Figure 11.

A proposed model for PINA/Hjm/Hjc to process a stalled DNA replication fork. A stalled DNA replication fork (blue, red, yellow, and magenta strands) is recognized and bound by Hjm (green), which proceeds to regress the replication fork and form a HJ structure. Either Hjc (right) or PINA (down) is recruited to the HJ structure by Hjm. The Hjc dimer (gray and orange) binding to the HJ facilitates DNA handover from Hjm to Hjc, prompting Hjm dismissal and turning the open HJ into an X-HJ structure that is nicked by two Hjc dimers (PDB: 2WJ0). Alternatively, a PINA (white) monomer is recruited by Hjm through the interaction of Hjm and the PINA KH domain (cyan), leading to the assembly of the PINA hexamer on the HJ DNA and the dissociation of Hjm.
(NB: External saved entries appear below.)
Selenocompound metabolism in an organism or community that the file does not name
Subsystem of Model Exported from COBRA Toolbox (emilpaulitz/PCM), a genome-scale metabolic model of an organism or community that the file does not name. It holds 23 reactions and 10 genes.

reaction | equation | compartment | EC | gene rule | PMID
R03596: hydrogen selenide:NADP+ oxidoreductase | 3 NADPH + 5 H+, proton + Selenite + 7.59055 prot_G00437 => 3 H2O, water + 3 NADP+ + Hydrogen selenide | chloroplast | 1.8.1.9 | ATBur_0_2G40330 | -
R03600: Hydrogen-sulfide:ferredoxin oxidoreductase | 3 H2O, water + 6 Oxidized ferredoxin + Hydrogen selenide + 1.84182 prot_G01286 => 8 H+, proton + 6 Reduced ferredoxin + Selenite | chloroplast | 1.8.7.1 | ATBur_0_5G13490 | -
R03599: L-selenocysteine selenide-lyase (L-alanine-forming) | NADH + H+, proton + L-Selenocysteine + 0.254396 prot_G00056 => L-Alanine + Hydrogen selenide + NAD+ | chloroplast | 4.4.1.16 | ATBur_0_1G17300 | -
R03599_REV: L-selenocysteine selenide-lyase (L-alanine-forming) (reversible) | L-Alanine + Hydrogen selenide + NAD+ + 0.254396 prot_G00056 => NADH + H+, proton + L-Selenocysteine | chloroplast | 4.4.1.16 | ATBur_0_1G17300 | -
R03600_REV: Hydrogen-sulfide:ferredoxin oxidoreductase (reversible) | 8 H+, proton + 6 Reduced ferredoxin + Selenite + 4.59193 prot_G01286 => 3 H2O, water + 6 Oxidized ferredoxin + Hydrogen selenide | chloroplast | 1.8.7.1 | ATBur_0_5G13490 | -
R04941: selenocystathionine L-homocysteine-lyase (deaminating) | H2O, water + L-Selenocystathionine + 0.101879 prot_P53780 => Pyruvate + Selenohomocysteine + Ammonia | chloroplast | 4.4.1.13 | At3g57050 | -
Tr_SeHcys: Transport of Selenohomocysteine | Selenohomocysteine [chloroplast] => Selenohomocysteine [cytosol] | several | - | - | -
R09366: Se-methyl-L-selenocysteine methaneselenol-lyase (deaminating; pyruvate-forming) | H2O, water + Se-Methyl-L-selenocysteine + 1.16736 prot_P53780 => Pyruvate + Methaneselenol + Ammonia | chloroplast | 4.4.1.1, 4.4.1.13 | At3g57050 | -
R09369: S-adenosyl-L-methionine:methaneselenol Se-methyltransferase | Methaneselenol + S-Adenosylmethionine + 0.44804 prot_standard => H+, proton + Dimethyl selenide + Adenosylhomocysteine | chloroplast | 2.1.1.- | - | -
R04929_EXP_1: ATP:selenate adenylyltransferase | Adenosine 5-triphosphate + H+, proton + Selenate + 0.413873 prot_Q43870 => Diphosphate, Pyrophosphate + Adenylyl selenate | chloroplast | 2.7.7.4 | At1g19920 | -
R04929_EXP_2: ATP:selenate adenylyltransferase | Adenosine 5-triphosphate + H+, proton + Selenate + 0.39706 prot_Q9LIK9 => Diphosphate, Pyrophosphate + Adenylyl selenate | chloroplast | 2.7.7.4 | At3g22890 | -
R04929_EXP_3: ATP:selenate adenylyltransferase | Adenosine 5-triphosphate + H+, proton + Selenate + 0.401466 prot_O23324 => Diphosphate, Pyrophosphate + Adenylyl selenate | chloroplast | 2.7.7.4 | At4g14680 | -
R04929_EXP_4: ATP:selenate adenylyltransferase | Adenosine 5-triphosphate + H+, proton + Selenate + 0.402207 prot_Q9S7D8 => Diphosphate, Pyrophosphate + Adenylyl selenate | chloroplast | 2.7.7.4 | At5g43780 | -
R04931_REV: S-adenosyl-L-methionine:thiol S-methyltransferase (reversible) | H+, proton + Se-Methyl-L-selenocysteine + Adenosylhomocysteine + 0.44804 prot_standard => L-Selenocysteine + S-Adenosylmethionine | chloroplast | 2.1.1.9 | - | -
R04931: S-adenosyl-L-methionine:thiol S-methyltransferase | L-Selenocysteine + S-Adenosylmethionine + 0.44804 prot_standard => H+, proton + Se-Methyl-L-selenocysteine + Adenosylhomocysteine | chloroplast | 2.1.1.9 | - | -
R09369_REV: S-adenosyl-L-methionine:methaneselenol Se-methyltransferase (reversible) | H+, proton + Dimethyl selenide + Adenosylhomocysteine + 0.44804 prot_standard => Methaneselenol + S-Adenosylmethionine | chloroplast | 2.1.1.- | - | -
SeCTHS_h: plant cystathionine gamma-synthase | O-Phosphohomoserine + L-Selenocysteine + 0.137555 prot_P55217 => Orthophosphate + L-Selenocystathionine | chloroplast | 2.5.1.48 | At3g01120 | -
R03601: O3-Acetyl-L-serine acetate-lyase (adding hydrogen sulfide) | O-Acetyl-L-serine + Hydrogen selenide + 0.0413721 prot_G00585 => Acetate + H+, proton + L-Selenocysteine | chloroplast | 2.5.1.47 | ATBur_0_2G42440 | -
Tr_SeO4: Diffusion of selenate (analogously to SO4) | Selenate [cytosol] => Selenate [chloroplast] | several | - | - | -
Tr_SeO4_REV: Diffusion of selenate (analogously to SO4) (reversible) | Selenate [chloroplast] => Selenate [cytosol] | several | - | - | -
Boundary reactions, chloroplast, leaves the system: Dimethyl selenide.
Boundary reactions, cytosol, leaves the system: Selenohomocysteine.
Boundary reactions, cytosol, both ways: Selenate.

Genes: ATBur_0_2G40330, ATBur_0_1G17300, ATBur_0_5G13490, ATBur_0_2G42440, At1g19920, At3g22890, At4g14680, At5g43780, At3g57050, At3g01120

Two PINA hexamers (white surface) are formed on two opposing HJ arms and mediate HJ migration powered by ATP hydrolysis. Two Hjc dimers then bind to the HJ and interact with the PINA C-terminal domains, destabilizing the PINA hexamers. After PINA hexamers are released, the two Hjc dimers turn the open HJ into the X-HJ structure and mediate two symmetric cuts. HJ migration directionality is indicated by colored arrows. Preferred HJ cleavages by Hjc are indicated with solid arrows while alternative HJ cleavages are indicated with dashed arrows. Unfolded PINA KH domains are indicated by cyan lines.